• _Your goal_: Output every line of the material exactly.

• _Records shown_:
━━━━

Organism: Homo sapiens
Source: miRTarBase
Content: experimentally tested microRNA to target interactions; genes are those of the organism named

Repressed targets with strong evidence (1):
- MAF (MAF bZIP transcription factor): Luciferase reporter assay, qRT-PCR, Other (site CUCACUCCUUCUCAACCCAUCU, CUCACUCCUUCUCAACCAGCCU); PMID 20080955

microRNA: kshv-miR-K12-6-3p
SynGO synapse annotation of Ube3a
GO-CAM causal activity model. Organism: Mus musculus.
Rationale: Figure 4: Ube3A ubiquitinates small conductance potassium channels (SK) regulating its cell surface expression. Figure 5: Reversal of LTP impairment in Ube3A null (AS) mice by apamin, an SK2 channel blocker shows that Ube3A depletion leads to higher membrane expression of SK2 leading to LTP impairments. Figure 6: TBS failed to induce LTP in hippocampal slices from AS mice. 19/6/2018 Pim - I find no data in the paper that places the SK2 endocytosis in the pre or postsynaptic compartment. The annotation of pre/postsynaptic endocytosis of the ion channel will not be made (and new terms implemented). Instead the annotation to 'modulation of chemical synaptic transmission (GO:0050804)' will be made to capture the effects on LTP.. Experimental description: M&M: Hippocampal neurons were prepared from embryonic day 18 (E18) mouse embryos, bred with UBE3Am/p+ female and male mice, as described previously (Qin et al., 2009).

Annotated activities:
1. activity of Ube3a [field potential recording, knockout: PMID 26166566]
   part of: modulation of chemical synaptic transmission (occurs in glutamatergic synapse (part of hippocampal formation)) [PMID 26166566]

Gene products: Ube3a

━━━━

• _Exercise output_:
Organism: Homo sapiens
Source: miRTarBase
Content: experimentally tested microRNA to target interactions; genes are those of the organism named

Repressed targets with strong evidence (1):
- MAF (MAF bZIP transcription factor): Luciferase reporter assay, qRT-PCR, Other (site CUCACUCCUUCUCAACCCAUCU, CUCACUCCUUCUCAACCAGCCU); PMID 20080955

microRNA: kshv-miR-K12-6-3p
SynGO synapse annotation of Ube3a
GO-CAM causal activity model. Organism: Mus musculus.
Rationale: Figure 4: Ube3A ubiquitinates small conductance potassium channels (SK) regulating its cell surface expression. Figure 5: Reversal of LTP impairment in Ube3A null (AS) mice by apamin, an SK2 channel blocker shows that Ube3A depletion leads to higher membrane expression of SK2 leading to LTP impairments. Figure 6: TBS failed to induce LTP in hippocampal slices from AS mice. 19/6/2018 Pim - I find no data in the paper that places the SK2 endocytosis in the pre or postsynaptic compartment. The annotation of pre/postsynaptic endocytosis of the ion channel will not be made (and new terms implemented). Instead the annotation to 'modulation of chemical synaptic transmission (GO:0050804)' will be made to capture the effects on LTP.. Experimental description: M&M: Hippocampal neurons were prepared from embryonic day 18 (E18) mouse embryos, bred with UBE3Am/p+ female and male mice, as described previously (Qin et al., 2009).

Annotated activities:
1. activity of Ube3a [field potential recording, knockout: PMID 26166566]
   part of: modulation of chemical synaptic transmission (occurs in glutamatergic synapse (part of hippocampal formation)) [PMID 26166566]

Gene products: Ube3a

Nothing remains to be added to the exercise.